[Source data]

Paper: PMC12580595
Gene lists read by software from the paper's tables and supplementary files (Rummagene). Names were converted to human gene symbols, whatever the organism studied; row order is not kept.

Column: Supplementary_file_1.docx-2-target
Genes (26): ACACA, ADAM10, APEX1, BLM, C5AR1, CDK1, CLK2, CLK4, CNR2, CSNK2B, CTSD, CYP3A4, DUSP3, FPR1, FPR2, GPR55, ITGB1, KDM1A, NFKB1, NR3C2, NTRK3, PIK3R1, PRKCD, TLR4, TOP2A, TRIM24

Column: Supplementary_file_1.docx-2-target_1
Genes (28): AR, CACNA1B, CACNA1H, CDK4, CDK5, CYSLTR2, DRD1, FBP1, FCGRT, GPBAR1, HDAC2, HDAC5, HIF1A, KLF5, METAP2, NR1I2, PDE3A, PIK3CA, PRCP, PSMB1, PTGS1, QRFPR, RXFP1, S1PR5, SAE1, SCN2A, SCN3A, TFPI

Column: Supplementary_file_1.docx-2-target_2
Genes (28): ACACB, AHCY, CDC25C, CFTR, DRD2, FLT1, GRIN1, HDAC4, HDAC7, HSD11B2, HSD17B10, ITK, MC4R, NOS2, NOS3, NR4A1, PDGFRA, PIK3CB, PLA2G2A, PRKCB, PTPN2, RAF1, RORB, RXRB, SLC9A1, TLR8, TNK1, ZAP70

Column: Supplementary_file_1.docx-2-target_3
Genes (27): AKR1C3, AURKB, CCR1, CDK2, CHRM4, CHRM5, DRD3, EPHB2, GRB2, HDAC10, HDAC11, HDAC9, HSP90AB1, KEAP1, LDHB, MAP3K5, NTSR2, PIK3CD, PSMB9, PTK2B, SCD, SERPINE1, TACR2, TBXA2R, TDP1, VDR, WDR5

Column: Supplementary_file_1.docx-3-target
Genes (32): APEX1, AURKB, C5AR1, CACNA1B, CDK5, CFTR, CLK4, CNR2, CSNK2B, CTSD, DUSP3, F13A1, FKBP1A, FPR1, GPR55, HDAC10, HDAC2, HSD17B10, KDM1A, KEAP1, KLF5, NFKB1, NR1I2, NR3C2, NTRK3, OPRD1, OPRM1, PRKCD, RORB, TFPI, TOP2A, TRIM24

Column: Supplementary_file_1.docx-3-target_1
Genes (32): ACACB, ADAM10, AHCY, AR, CDK1, F7, FCGRT, FPR2, GLRA1, HDAC4, ICMT, IDO1, ITK, MAP2K2, METAP2, MMP9, NR4A1, PDE3A, PDGFRA, PIK3CD, PIK3R1, PIN1, PRKCA, PRKCB, PSMB1, PTGS1, ROCK1, SCD, STAT3, STING1, TLR4, VDR

Column: Supplementary_file_1.docx-3-target_2
Genes (32): ABCC1, ACACA, APLNR, CACNA1H, CDC25C, CYP3A4, DCUN1D1, DHODH, DPP9, GABRA1, HDAC11, HTR7, KCNA5, LDHB, LNPEP, MARK3, MC4R, MMP8, NOTUM, NT5E, P2RX7, PDE11A, PIK3CB, PRKCQ, PSMB9, PTPN2, S1PR5, SCN2A, SCN3A, SLC9A1, TDP2, ZAP70

Column: Supplementary_file_1.docx-3-target_3
Genes (27): ANPEP, BRDT, CCR1, CHUK, CYSLTR2, DUT, GCK, GRIN1, GUSB, HCAR2, HDAC8, HRH3, HSD11B2, HSP90AA1, MMP1, OPRK1, PIK3CG, PROC, PRSS1, SLC40A1, SLC6A4, SLC6A5, STK3, TACR2, TERT, TNK1, USP7

Column: Supplementary_file_1.docx-4-target
Genes (33): ACACA, ADAM10, AKR1C3, APEX1, AURKB, C5AR1, CFTR, CLK4, CTSD, CTSL, CYP3A4, DUSP3, F2, FBP1, FPR1, FPR2, GLRA1, GPR55, GRIN1, HDAC10, HDAC2, HIF1A, IDO1, KDM1A, KLF5, NFKB1, NR3C2, NTRK3, PTGS1, SLC6A5, TDP1, TMPRSS6, TRIM24

Column: Supplementary_file_1.docx-4-target_1
Genes (33): ADRB1, BCHE, CACNA1B, CCNE1, CCR1, CDC25C, CDK1, CNR2, CSNK2B, ITGB1, ITGB3, ITK, MC4R, MTOR, NOTUM, P2RY12, PIK3CB, PIK3CG, PIK3R1, PLG, PRCP, RORB, RXFP1, S1PR5, SCD, SCN2A, SCN3A, SLC6A3, STAT3, TFPI, TLR4, TOP2A, WDR5

Column: Supplementary_file_1.docx-4-target_2
Genes (33): ABCC1, ACACB, ADORA1, AOC3, APLNR, AR, BCL6, CACNA1H, CDK5, CHUK, F7, FKBP1A, GBA1, HDAC4, METAP2, MMP7, NR1I2, NTSR2, OPRD1, P2RX7, PDPK1, PIK3CA, PIK3CD, PROC, PSMB9, PTGER1, PTGER2, PTPN2, QRFPR, RPS6KA1, SPHK1, ULK3, ZAP70

Column: Supplementary_file_1.docx-4-target_3
Genes (31): AHCY, ANPEP, BLM, CASP6, CCR2, CLK1, CTSB, CYSLTR2, DCUN1D1, EP300, FER, HSD17B10, LNPEP, MAP3K14, MCHR1, NAMPT, NR4A1, NT5E, OPRK1, P2RY2, PDE3A, PDGFRA, PRKCD, RPS6KA6, SERPINE1, SLC9A1, ST14, STK3, TDP2, THRA, TNK1

Column: Supplementary_file_1.docx-5-target
Genes (35): ACACA, ADAM10, APEX1, AURKB, C5AR1, CACNA1B, CCR1, CFTR, CLK4, CNR2, CTSD, CTSL, CYP3A4, DUSP3, F2, FBP1, FPR1, FPR2, GLRA1, GPR55, GRIN1, HDAC10, HDAC2, HIF1A, KDM1A, MC4R, NFKB1, NR3C2, OPRD1, PIK3CB, PTGS1, STAT3, TDP1, TMPRSS6, TRIM24

Column: Supplementary_file_1.docx-5-target_1
Genes (35): ADORA1, CA1, CDC25C, CDK1, CDK5, CSNK2B, F7, FKBP1A, HDAC4, HSP90AB1, IDO1, ITGB1, ITK, KLF5, MTOR, NOTUM, NTRK3, P2RY12, PDE3A, PIK3CA, PIK3CD, PIK3CG, PIK3R1, PRCP, PSMB9, RXFP1, S1PR5, SCD, SCN2A, SCN3A, SLC6A3, SLC6A5, TFPI, TLR4, TOP2A

Column: Supplementary_file_1.docx-5-target_2
Genes (35): ACACB, ADRB1, AKR1C3, APLNR, BCL6, CACNA1H, CASP6, CCNE1, CLK1, DCUN1D1, HDAC1, ITGB3, MAP2K2, METAP2, NR4A1, NT5E, NTSR2, OPRK1, P2RX7, PDGFRA, PDPK1, PLG, PRKCA, PRKCD, PROC, PTGER2, PTPN2, QRFPR, RORB, RPS6KA1, RPS6KA6, SERPINE1, THRA, WDR5, ZAP70

Column: Supplementary_file_1.docx-5-target_3
Genes (33): ABCB1, ABCC1, ADAM17, AKT3, ANPEP, AOC3, AR, CCR2, CHUK, CTSB, CXCR4, CYSLTR2, DPP7, DRD3, FCGRT, FER, HCAR2, HDAC11, LNPEP, LTA4H, MAP3K14, MMP7, NR1I2, P2RY2, PSMB1, PTGER1, RORC, SAE1, SLC9A1, SPHK1, ST14, TNK1, TYRO3

Column: Supplementary_file_1.docx-6-target
Genes (31): ADAM10, ADORA1, AKR1C3, APEX1, AR, AURKB, CLK4, CNR2, CTSD, ESR2, FPR1, FPR2, GLRA1, GPR55, GRIN1, HDAC8, HTR2C, ITK, KCNH2, KDM1A, KLF5, MTOR, NFKB1, NR3C2, NTRK3, PRKCD, PSMB2, PTGS1, STAT3, TOP2A, TRIM24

> [What the exercise asks] Of all the entries above, retype exactly the lines from the line with "TLR4, TOP2A, TRIM24" to the line with "Column: Supplementary_file_1.docx-3-target_1", both included, and no others.

> [Answer for the task]
Genes (26): ACACA, ADAM10, APEX1, BLM, C5AR1, CDK1, CLK2, CLK4, CNR2, CSNK2B, CTSD, CYP3A4, DUSP3, FPR1, FPR2, GPR55, ITGB1, KDM1A, NFKB1, NR3C2, NTRK3, PIK3R1, PRKCD, TLR4, TOP2A, TRIM24

Column: Supplementary_file_1.docx-2-target_1
Genes (28): AR, CACNA1B, CACNA1H, CDK4, CDK5, CYSLTR2, DRD1, FBP1, FCGRT, GPBAR1, HDAC2, HDAC5, HIF1A, KLF5, METAP2, NR1I2, PDE3A, PIK3CA, PRCP, PSMB1, PTGS1, QRFPR, RXFP1, S1PR5, SAE1, SCN2A, SCN3A, TFPI

Column: Supplementary_file_1.docx-2-target_2
Genes (28): ACACB, AHCY, CDC25C, CFTR, DRD2, FLT1, GRIN1, HDAC4, HDAC7, HSD11B2, HSD17B10, ITK, MC4R, NOS2, NOS3, NR4A1, PDGFRA, PIK3CB, PLA2G2A, PRKCB, PTPN2, RAF1, RORB, RXRB, SLC9A1, TLR8, TNK1, ZAP70

Column: Supplementary_file_1.docx-2-target_3
Genes (27): AKR1C3, AURKB, CCR1, CDK2, CHRM4, CHRM5, DRD3, EPHB2, GRB2, HDAC10, HDAC11, HDAC9, HSP90AB1, KEAP1, LDHB, MAP3K5, NTSR2, PIK3CD, PSMB9, PTK2B, SCD, SERPINE1, TACR2, TBXA2R, TDP1, VDR, WDR5

Column: Supplementary_file_1.docx-3-target
Genes (32): APEX1, AURKB, C5AR1, CACNA1B, CDK5, CFTR, CLK4, CNR2, CSNK2B, CTSD, DUSP3, F13A1, FKBP1A, FPR1, GPR55, HDAC10, HDAC2, HSD17B10, KDM1A, KEAP1, KLF5, NFKB1, NR1I2, NR3C2, NTRK3, OPRD1, OPRM1, PRKCD, RORB, TFPI, TOP2A, TRIM24

Column: Supplementary_file_1.docx-3-target_1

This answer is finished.